Un dépôt de garantie d’un montant de 970 € a été versé.
Le 15 juillet 2016, Mme [Z] [W] a restitué les clés du logement et a quitté les lieux.
Par courrier en date du 15 août 2016, M. [P] [L] n’a restitué qu’une partie du montant du dépôt de garantie, soit la somme de 571,42 €, au motif d’une dette restant à la charge de la locataire auprès de la société Engie.
Par courrier du 25 novembre 2017, M. [P] [L] faisait parvenir à Mme [Z] [W] le solde du dépôt de garantie, soit la somme de 398,58 €, la facture d’énergie ayant été réglée.
Par acte de commissaire de justice en date du 26 avril 2018, Mme [Z] [W] a fait assigner M. [P] [L] et Mme [D] [V] épouse [L] par-devant le tribunal d’instance de Montpellier afin, notamment, d’obtenir la somme de 776 € à titre de pénalités de retard dans la restitution du dépôt de garantie.
Par jugement contradictoire du 27 juin 2019, le tribunal d’instance de Montpellier a :
— débouté Mme [Z] [W] de l’ensemble de ses demandes,
— débouté M. [P] [L] et Mme [D] [V] épouse [L] de leur demande en condamnation de la requérante en paiement de la somme de 2 175,50 € au titre des réparations locatives,
— débouté M. [P] [L] et Mme [D] [V] épouse [L] de leur demande en condamnation de la requérante en paiement de dommages et intérêts pour procédure abusive,
— condamné Mme [Z] [W] à payer à M. [P] [L] et Mme [D] [V] épouse [L] la somme de 500 € en application des dispositions de l’article 700 du code de procédure civile,
— condamné Mme [Z] [W] au paiement des dépens de l’instance.
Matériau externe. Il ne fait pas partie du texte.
Caption: A total of 2,455 different proteins in the Homo sapiens protein atlas were identified (**Supplementary Table 1**)  Click here for additional data file
Column: kca-3-kca190051-s005.xlsx-Sheet1-48_hr_down
Caption: 594 and 997 genes were up- or down-regulated, respectively, compared to control (Fig. 3A) (**Supplemental Table 5**)  Supplementary Material  Click here for additional data file
Genes (1100): FAM131C, CCDC69, TNFSF13, HID1, FAM24B, LIN7A, C11orf65, CFAP157, NECAP1, SLC23A1, TRABD2B, ZSCAN5B, ZC2HC1C, AZU1, CALHM6, PDE4D, PCDHGA1, MSL3, SARS2, GSTA4, SPINK13, HSD17B6, ZNF200, RPP14, FKBP14, CGB7, GBGT1, SUGCT, SYTL1, FLRT1, SLC2A14, NRIP2, VPS11, SLC47A2, SLC68A1, MYBPH, PSMC3IP, GDF9, NTNG1, NR3C2, ERVMER34-1, INKA2, MITF, GSTM1, EAF2, PLEKHA7, NMNAT3, KCNN4, OR2A4, TMEM229A, MKS1, STEAP1B, P4HTM, AP2A1, KLF8, TMEM129, SERHL2, CENPA, B4GALT2, GPBAR1, SUPT20HL1, CDHR2, PRSS3, SORBS2, NEDD4L, HECW1, DIAPH3, SNAP23, IVL, RHNO1, GPR146, NME1-NME2, CYTH2, ADAM28, UNKL, ZKSCAN3, SLC66A2, NR1H4, EXOC3L1, ANGPTL8, CCBE1, SLC24A5, KCNF1, C20orf141, HNF4A, MYOZ3, ZNF596, ADCY10, ERCC6L2, RASGRP1, BIRC5, SERPINB5, NLRP1, NETO2, TMEM156, MSLN, ARID5B, AFAP1L1, NPPC, CLCN2, IZUMO4, ALG1L2, PCDHB11, PRSS36, ENPP3, NEIL1, LRRC20, MMP1, CIMIP2C, KATNAL1, SLC9A2, MYH11, HOXA13, RPRM, FGFR2, KIAA1755, SYTL2, PDZK1, LCTL, PHF10, NFRKB, BAGE4, EXTL2, TRAPPC13, THRA, SCUBE1, SOX15, DAPL1, KATNAL2, FANCD2OS, FAS, SLC6A20, TFR2, DIRAS3, GNG2, ABCG2, SYT15, RBP1, GNGT1, MMP11, TXNDC5, FANCL, SAFB, CIMAP3, RFC5, ZNF283, KAZALD1, RAB3A, C16orf86, TESC, INTS9, KCNIP1, GCKR, ALDH3A1, MYO1F, CYP26C1, TRAPPC2, LDHD, NFKBID, CCNT2, ZNF432, HPGD, CPA6, SYP, NKAPL, CILK1, TSPAN10, PEX5, NUDT9, FAM110A, SYNRG, LNX1, COX16, PLCB1, CERKL, RAB43, SLX1B, ACMSD, SLC2A10, ZNF491, C1orf54, FBXO39, RPL21, PLVAP, CDK20, BGLAP, NFIB, PMFBP1, RIMS2, SERPINF2, KCNA5, CATSPERZ, FMO5, ARRB2, HOMER1, BMP4, CNTNAP3, CAMTA2, CASP2, TRIQK, SACK1C, FAM193A, KLRG1, ITGA2, FAM3D, TRPV4, SLC5A2, AURKC, GAL3ST4, NUP62CL, F13A1, ZBED6, POLN, ZNF674, VEZT, CHRDL1, SLC22A11, MOB3C, BMI1, NRF1, PREPL, RAB30, CLEC2B, ATXN7L1, LEMD1, PTP4A3, SAP30L, MGARP, MAFG, SLFNL1, XPR1, SACK1B, DEPDC7, SPATA17, CPAP, ZC3HAV1L, BNC2, CISH, AANAT, ZNF69, KIAA0319, ZFP37, C3orf18, NOXRED1, C8G, TTC32, MFAP3L, FAM184A, LTBP1, CENPV, ASB6, KAT7, KEL, MCIDAS, FAR2, GLB1L, FSBP, SPMIP5, ANKS1B, ZNF33A, C20orf144, PLA2G4C, IRAK1BP1, TRAF3IP3, H4C2, REP15, TLK2, VSIG8, NAPEPLD, VEPH1, CCDC163, FCER1G, CYP3A43, RAB37, APBB1IP, MINDY1, EDA, HPDL, TRIM54, BCAT2, RAB19, BTF3L4, KCP, MBNL3, MRPL42, PELI3, LIPC, JAKMIP1, FCAMR, DRC2, RIPK3, CCNDBP1, RASGRP3, KRT15, H2BW2, LAYN, CPT1C, CLIP3, PRR29, PDZRN3, PARP2, GJB5, MAP7D3, CACNA2D2, HLA-DRB5, RND2, BARD1, PTPRO, ZNF665, ALS2CL, IVD, JKAMP, ATE1, GBP5, GSN, CPED1, UFSP2, NCCRP1, LPAR4, LDHAL6A, STARD5, METTL27, KLHDC9, ABCB9, FOXM1, TRPA1, FAM161A, AIFM2, GALM, PRKACB, PLA2G6, MED18, BAALC, DYNLRB2, MYBBP1A, S1PR2, TMEM266, TM4SF19, PHOSPHO2-KLHL23, EVI2A, TAFA2, NEK3, RLN2, SNX21, PLEKHG6, RAB40A, RANBP6, DUS2, LRRC36, HCN4, RHD, CENPS-CORT, RBP5, GZMM, CFAP251, LRRC8D, GPR162, ZCWPW1, C1orf210, RPUSD3, ZNG1E, GIP, CHRD, PCDHGA4, UBXN10, DYSF, FANCC, NECAP2, PKD1L2, FAM167B, GSTM4, CDH23, CARD14, XCL2, CA14, RNF122, MAK, PDHA2, GBF1, BEX5, CCDC154, H2BC11, SLC11A1, ATP8B3, KCNH2, HEY1, DLX1, DPYSL5, AK2, PRODH, B3GNT3, NFE2L2, NTNG2, ZNF141, AIFM3, ICAM5, PPP1R36, CFAP141, ANKRD61, CEP164, ENTPD1, TBX1, CTU2, INHA, UBE4A, GPR3, DYRK1B, TPRA1, SPHK2, TOX2, KCNQ5, PLEKHN1, FKBP6, SLC26A9, NYX, ADTRP, TMEM67, NUDT6, EFEMP1, CKMT2, P2RX7, TFEB, FMN1, HHIP, CNNM2, SLC39A5, SIRT2, PRELID2, UNC5CL, HSD17B1, XKR5, COL17A1, ZNF540, ZNF518A, KIF23, PALM3, CARNS1, ARTN, CPEB1, WDCP, CLDN12, BAIAP3, DMKN, RDM1, TMEM8B, DENND2A, ARNT, CAPS2, RAB41, TTF1, NUTM2F, ADA, RNF185, FARP2, DAW1, ORC4, MISP, ECHDC2, FAIM, BBS9, POU6F2, COL16A1, COMMD9, CCT6B, CDC45, TMEFF1, RTKN2, HERC3, SLC22A14, CBY3, SLC40A1, THEMIS2, ZP1, TSTD1, NREP, RGL3, MECR, PPP6R3, TBCK, SYNE2, ZNF583, ARL14, GJB1, ASPRV1, AOC2, FOXO4, ESYT3, MAP3K12, MASP2, FAM86B2, SCNN1A, CCDC110, BTNL8, TMEM176B, SNAI3, PIPOX, IRF6, CHN2, USP3, MAGED4, TLCD4-RWDD3, ZFYVE28, CATSPER2, SULT1A1, ARHGDIB, ITGAD, BBIP1, GDAP1, DNLZ, PILRA, TNNT2, TRAF3IP2, SERPINA5, KNSTRN, TRIM13, PRR5L, SEC14L6, FBXL20, DGKI, MATCAP2, TTLL3, SLCO2A1, DIXDC1, H2AC4, TMEM107, MYH13, STOML1, STUM, RCN3, SYCE3, MSI1, RASAL1, VAMP1, SLX4IP, TTYH2, CYS1, GRIA3, SLAMF7, ZNF473, ZNF611, PHKB, ATP11C, CRIP3, IFI16, MBLAC2, LYPD3, CACNA1A, HOXC5, DET1, PGAM2, PRORP, CYB5D2, HAUS8, APOA4, ZMYM2, TP53TG5, GLCE, BAIAP2L2, SLCO2B1, PTCD1, FAM25A, YIF1B, HERC6, TIMD4, FBXO43, SLN, ADIRF, JAK3, LMOD1, PLCH1, HSPB2, FZD9, STAT3, RIMBP3B, H2AC25, MDFIC, WDR72, NLGN1, PIP5K1A, KCNRG, VRK3, ALOX5, FOXN3, MSRB3, RGS16, SFXN2, CSF1R, CLDN18, SLC38A11, DLG3, LGALS12, ZNF658, TNRC6B, FBXO6, MAPK8IP2, CCDC7, TCEAL6, SLC2A4, PSEN1, ZNF222, PCDH7, TMEM81, TRIM6, ANXA9, MROH6, PABIR3, TCOF1, BAGE5, TTC21A, MSRA, BNIP1, SSUH2, ADM5, KRT13, SGO1, ZNF620, RBBP4, CAPN14, LMO1, ANAPC11, FZD4, SCN5A, SHF, DTX1, CYP2C18, PAN2, GCNT1, ALDH1L2, USP4, CHRM4, TMEM51, ILF3, DRC11, MMP28, COL14A1, PLSCR3, FAM86B1, GLDC, RABEP1, SLC26A6, SDCBP2, CIB2, NNT, PLIN1, PDLIM3, ZNF138, CARD9, GM2A, CACNB4, SLC25A45, GTPBP8, RAMP1, PRG4, FUOM, BRPF1, CD160, ZNF30, DLG4, SPC24, RPGRIP1L, TMEM139, RAPSN, PMCH, ARMC9, SCARF1, STX19, MBOAT1, ACSF2, FBXO28, VLDLR, DYNLT4, SLC60A1, LAMA2, LY96, H3C6, LPP, SSBP2, NOL10, FAM53C, SPINK5, SLC25A19, ATG9B, CLXN, KHK, TREX2, FGF20, GPR85, TUBA3D, ZNF506, ZNF530, NCKIPSD, PEPD, ICA1, SHOX2, FAM184B, PCP4, CD247, MATK, EXOC6, NR2F1, ZNF219, MAD1L1, UGT1A4, CNN1, NRARP, GPAT2, GIPR, FAM170B, ZNF98, TMEM88, MPDU1, TMEM52, TOR2A, NOSTRIN, GRIK5, SCAMP5, PMEL, DMAP1, PLAC9, PID1, NAT16, JAG2, TGIF2-RAB5IF, DNAI3, LAMP5, TMEM176A, DCTN3, MCC, CHST13, KCNK7, PARN, RASD1, ACSS1, SPATA12, MAPRE2, MVK, ZRANB3, WDR93, CA7, ARHGAP42, RNASE4, SCN2A, MLXIPL, SWSAP1, ENOSF1, FAM168A, GPT, RPS6KA4, NCAPG, MUC1, PDE4DIP, EFR3B, CIMIP2B, MESP2, RSRC2, ZNF878, TWIST2, SLC34A1, CLEC4A, PLA2G4A, NAGS, MCTP2, PIDD1, NPW, MLH3, H4C3, NCK1, DIP2A, KCNE3, XPA, DENND5A, PAQR6, RPH3AL, RNF212, MAGIX, CHRNA10, KCNJ8, TMC4, EFNB3, RDH16, ENPP1, CTC1, CHL1, VNN1, ACADVL, CTSV, AQP3, DNASE1L2, MBIP, CPO, GNMT, CFAP210, CCDC106, DDAH1, FABP7, SRGN, SLC46A2, PLEKHH3, ABCC10, GJC3, PNMA8A, CCDC68, GNLY, PPP4R1, PAGE2, HES6, DIPK1A, CCDC148, DRD2, RNF175, C9orf43, CEND1, AMN, INPP5J, TMEM273, COL4A3, ZNF385C, MOB3B, CUL7, MME, STRA6, RFC1, PSIP1, AKAP19, MYO5A, PSG1, TRIM7, AMBP, INPP4A, RBM14-RBM4, GOLGA8T, TMEM91, MARVELD3, KAT5, FOXE1, IFNAR2, GLT8D2, WNK4, FASTKD2, NDRG3, AOX1, IFT27, EMILIN1, CDK15, ARMCX3, VN1R1, SELENBP1, SLC18B1, AMT, CCDC169, SLC52A1, CMKLR2, DPP8, ZYG11A, WARS2, DCTN2, PTGFR, KRT80, FGF13, ZNF534, TBXA2R, KRABD4, ZNF728, GLI2, ZFAND5, MEIS1, SLC10A4, SYT1, ST3GAL6, ISOC2, RASSF5, TUT4, CHD3, SYNGR4, ASB9, ANG, KCNN1, MATCAP1, C2orf76, TVP23C-CDRT4, NR4A1, PCDHGC4, TSTD2, PAX6, DTNA, KDM8, PGBDF, PMS1, IRX4, PTPDC1, ARX, GSTCD, ENO4, TAFA5, CYP4F3, PCDHGA11, LDB3, RPGRIP1, UBXN6, MMP16, UGT2B11, GPHRA, ZSWIM8, PTPRB, CEP128, PEAR1, ZHX1, ASH2L, DNAJC22, HESX1, NIPAL1, DRC9, IFT38, NEURL4, KIAA0825, GSKIP, TOMM20L, NR1I3, ZNF630, CLDND2, RNF224, TMEM191B, GDPD3, ARK2C, RORC, RAB17, CPZ, BST1, PRSS27, ABHD1, ESR2, LARGE2, CCR10, TNRC6C, DRC12, FUZ, CDKL2, TXNRD1, PDLIM7, CCM2L, MIPOL1, PIK3C2B, MAGEC3, UBE2W, ZNF142, GSG1L, CLIC3, STX8, AMACR, LRFN4, FUT7, GDPD1, RIPPLY1, GUCY1A1, ADARB1, DERL3, SLC9A9, ZNF20, RPAIN, TDRKH, WWC1, SLC9B1, MMP19, LLGL2, DRC5, CST6, CAPN3, MRM1, UTP14A, SEMA4G, DEPDC5, TRPV1, PNKD, CDKN3, L3MBTL1, DNAJB12, SFRP4, GOLGA6L4, BHMT, TMEM217, AADAT, PCCA, PPP1R3C, CPXM1, LRRC43, INPP5D, IL12RB1, KRT7, ARHGAP11B, JMJD1C, VWA5A, ZNF610, PHKA1, KCNV1, EML2, ARHGAP19, HOXD11, PPIL3, SPATA7, SLC4A4, KYNU, VSIG10L, GRAMD1C, DROSHA, WFDC10B, MKNK1, PCDHB6, ARSG, ACTN2, EFNA3, ZNF90, SMIM24, WDR20, PDP1, PTK6, CFAP91, IFT122, KIF9, MPPE1, PRRX2, NMU, MMP25, PLGLB1, ZNF280A, WRNIP1, TMEM98, DUS4L, GPR37L1, ATP1A2, CEP41, ACRBP, HOXA4, PHACTR4, SLC1A3, ISCA2, ZDHHC19, ZNF260, PAOX, TCEAL4, SLC12A4, TSPAN17, ITGA7, UBOX5, CRYBG2, KRT32, C19orf18, ELAC2, ZFP3, LGR6, HIGD2B, RPS6KL1, FBXL6, ERN2, CYSRT1, LRRFIP2, C1QTNF2, C10orf95, RAB44, COPZ2, CRABP2, CXCR3, HOXC11, TATDN3, ZNF562, AKNAD1, SLC27A5, TRPC4AP, PTGER2, IRX6, CLHC1, KLF7, POLR3E, POU3F4, IL6ST, MPDZ, GCSAM, MFSD11, KIAA0586, CPA4, CYTH4, SLC25A12, EVI5L, PAK6, IFI6, MAPKAPK5, LMTK1, CCDC51, TMEM44, ENPP2, NRG1, FOXRED1, ITGA10, MAP3K6, TMEM31, FAM13A, SP5, NCBP3, ANXA8, LYSMD1, CDCA7L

Par déclaration en date du 7 octobre 2019, Mme [Z] [W] a interjeté appel dudit jugement.
Par arrêt contradictoire du 29 mars 2022, la cour d’appel de Montpellier a :
— confirmé le jugement rendu le 27 juin 2019 par le tribunal d’instance de Montpellier ;
— condamné Mme [Z] [W] à payer à M. [P] [L] et Mme [D] [V] épouse [L] la somme de 1 000 € sur le fondement de l’article 700 du code de procédure civile pour les frais exposés en appel ;
— condamné Mme [Z] [W] aux dépens de l’appel.
Mme [W] a formé un pourvoi devant la Cour de cassation.
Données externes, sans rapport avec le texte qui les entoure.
Column: mmc2.xlsx-protein-Unnamed_6
Genes (481): KARS1, C3, ATP5PB, RAP1A, HSPB1, CNP, SLC25A6, SRP72, KRT3, ITGA3, RAB5C, LMNA, SNRPA1, TGM1, DDX5, TCP1, TFRC, DNAJA1, DHX15, CLPX, CSF3, CALR, CLTC, AGA, EEF1G, ITGB1, SNRPD2, ETFB, TNPO1, CLNS1A, RARS1, ITIH2, HKDC1, CTIF, CCT5, TPR, DIRAS2, TUBB4B, LTF, NPEPPS, PRDX6, TMPRSS11E, ALYREF, SLC7A5, PTBP1, KRT81, P4HB, MCM3, KRT77, RPL15, TUBA4A, H2AC25, FABP7, HSPA5, MRPL16, HNRNPA0, PHB2, MIF, OCIAD2, SMCHD1, RPS8, HSP90AB1, ATP1B1, GOLT1B, HSD17B12, ITGA1, BTN1A1, DRG1, RTCB, RAB10, IGF2BP2, HNRNPU, PSMB2, PSMD3, IDH3A, SF3B2, FLNC, ENO3, HSPA9, PFKP, PSMB6, MTHFD1, KRT1, GSTP1, PSMD14, SFPQ, GTF2I, THBS1, ANXA5, LMNB1, EIF2S1, EPRS1, SPAG5, WARS1, HNRNPH1, MSN, PSMD7, RPL35A, DDX1, SNRPD3, CAPZB, SERPINB10, AP2B1, ATP1A1, SERPINA12, RPS7, EFHD2, SYTL5, GDI2, VCL, PLIN3, SFN, TLN1, ATP5ME, DBN1, CAPNS1, MACROH2A1, GDF15, CAVIN1, PSME1, NUP93, OLA1, SDR9C7, DSP, HMGA1, PIPOX, TMPO, DSG1, EFTUD2, KIF11, COXFA4, CANX, MGST2, LONP1, TUBB6, U2AF2, NONO, SSB, CTNNA1, CAT, DDX39A, CCT3, GNB3, NCCRP1, PREPL, WDR91, RAB7A, RALA, HNRNPR, OSBPL8, TUBA1B, CSRP1, PCNA, ATP5MJ, RPL27, YWHAE, RPS20, JUP, CBX5, PSMA5, GEMIN5, H1-2, HDLBP, TOMM40, H1-4, YWHAB, RCC2, HSPA2, CSTA, TUBB2A, DSC3, RACK1, RUVBL2, TAGLN3, MCM4, KRT10, NDUFAF4, A2ML1, SRRT, PFN1, GSDMA, TALDO1, FTL, PDIA6, BLMH, IFI16, MYL6B, ANP32B, CLIC1, DSC2, COPA, EIF4A1, S100A9, FSIP2, TRIM25, RPN1, F5, BSG, HADHB, CCDC138, PCBP1, S100A4, TOMM22, ARF3, ATP5F1B, LAMP1, CCT2, SLC25A5, TUFM, NME1, KRT80, SPTBN1, CCT8, TKT, RAB1B, ACTN4, WDHD1, EXOSC4, RPS15, UQCRC2, EEF1A1, ACTN1, CALML5, KRT75, CST6, APOE, HNRNPM, TUBB, ARF4, AZGP1, DHCR7, PABPC4, KRT17, HINT1, MCM5, MBOAT7, SNU13, COX4I1, EWSR1, GPI, HSD17B10, HNRNPL, DDX3Y, S100A7A, KPNA2, DNAH8, PSME3, IGF2BP3, IL36G, GARS1, CCDC81, YWHAQ, ALMS1, NOP2, SNRNP200, AFG3L2, SPTAN1, ELAVL1, YBX3, NUDT5, DSC1, CCT7, IPO7, QARS1, MYL12B, POLR2B, PSMD11, KRT23, ACADVL, CCT4, ACSL3, S100A14, BAX, RUVBL1, SLIRP, PRPF19, DHX9, ENO1, SQSTM1, CCN1, CCT6A, GLS, EEF2, KRT78, APOD, ATL3, IKBIP, XDH, GFPT1, CPT1A, LPL, DCD, ANXA1, ERH, TMEM109, PSMB5, ARL8B, SLC3A2, HNRNPK, PKP1, IARS1, GGH, TMEM177, RALY, SHMT2, GRN, SCYL1, IQGAP1, TRIM21, TGM2, RPS16, TMEM43, TMED10, ANXA7, PDIA3, KHSRP, SPP1, DARS1, STIP1, ILF3, PDCD5, DECR1, EIF4G1, MAT2A, KLK5, PABPC1, YWHAG, RPS14, ZNF512, SERPINB12, LGALS3, A2M, PUF60, HNRNPD, MDH2, FLNA, VARS1, ATP5F1A, XRCC5, PDIA4, NAP1L1, FAM194C, HNRNPC, KRT20, HSP90B1, CBR3, ST13, GNAL, FLNB, PSMD2, S100A6, SLC25A12, EHD3, PHGDH, G3BP1, FUS, EZR, MCM6, EPHB6, H1-5, RAB5A, SF3B3, RPN2, SNRPN, PSMA8, HNRNPA1, CAPRIN1, RPS6, PSMG1, SBSN, KRT16, EEF1D, DDOST, CAND1, ATP5F1C, LARS1, KRT73, ACO2, PLP2, RPS13, DDX17, TMX1, MARS1, CDSN, MAP4, HMGB2, SLC25A3, PTPRS, CHMP4B, YARS1, RPS19, CTSC, SF1, SERPINH1, PSIP1, ALDOA, CNN3, SEMG2, TAF15, KIF27, SNRPB2, MYH9, VDAC3, RPLP0, PRDX1, DDX6, SSR1, KRT7, KRT9, C1orf116, EIF3M, EIF2AK2, LRRC59, XRCC6, VAPA, TOR1AIP1, WDR48, SEC61B, S100A8, RPS3, HADHA, RAB2A, CS, SERPINE1, MTDH, DPP6, BASP1, SERPINB7, BANF1, CAV1, ALDH1A1, UPF1, SSR4, CASP14, UGDH, RC3H1, LASP1, PCMT1, HYOU1, ACTA1, RAN, YWHAZ, FASN, TRIM28, TPI1, VIM, IMMT, SCN2A, LETM1, KRT2, SERBP1, RPL10A, KPNB1, VCP, PSMA2, KRT34, YBX1, SRP68, VDAC2, RPLP2, PARP14, ARG1, ACAA2, LMNB2, CKAP4, AIMP1, MTA1, RPS3A, RPL7, PLEC, DLST, AHNAK, SRPRB, HSPA8, KRT14, ALB, SDF2L1, RPL22L1, H2BC5, PLOD3, KRT5

Column: mmc3.xlsx-protein-Unnamed_6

Par arrêt en date du 13 juin 2024, la troisième chambre civile de la Cour de cassation a :
— cassé et annulé, mais seulement en ce qu’il rejette la demande de Mme [Z] [W] en paiement des pénalités pour restitution tardive du dépôt de garantie et en ce qu’il statue sur les dépens et l’application de l’article 700 du code de procédure civile, l’arrêt rendu le 29 mars 2022, entre les parties, par la cour d’appel de Montpellier ;
— remis, sur ces points, l’affaire et les parties dans l’état où elles se trouvaient avant cet arrêt et les renvoie devant la cour d’appel de Nîmes ;
— condamné M. [P] [L] et Mme [D] [V] épouse [L] aux dépens ;
— en application de l’article 700 du code de procédure civile, rejeté la demande ;
— dit que sur les diligences du procureur général près la Cour de cassation, le présent arrêt sera transmis pour être transcrit en marge où à la suite de l’arrêt partiellement cassé.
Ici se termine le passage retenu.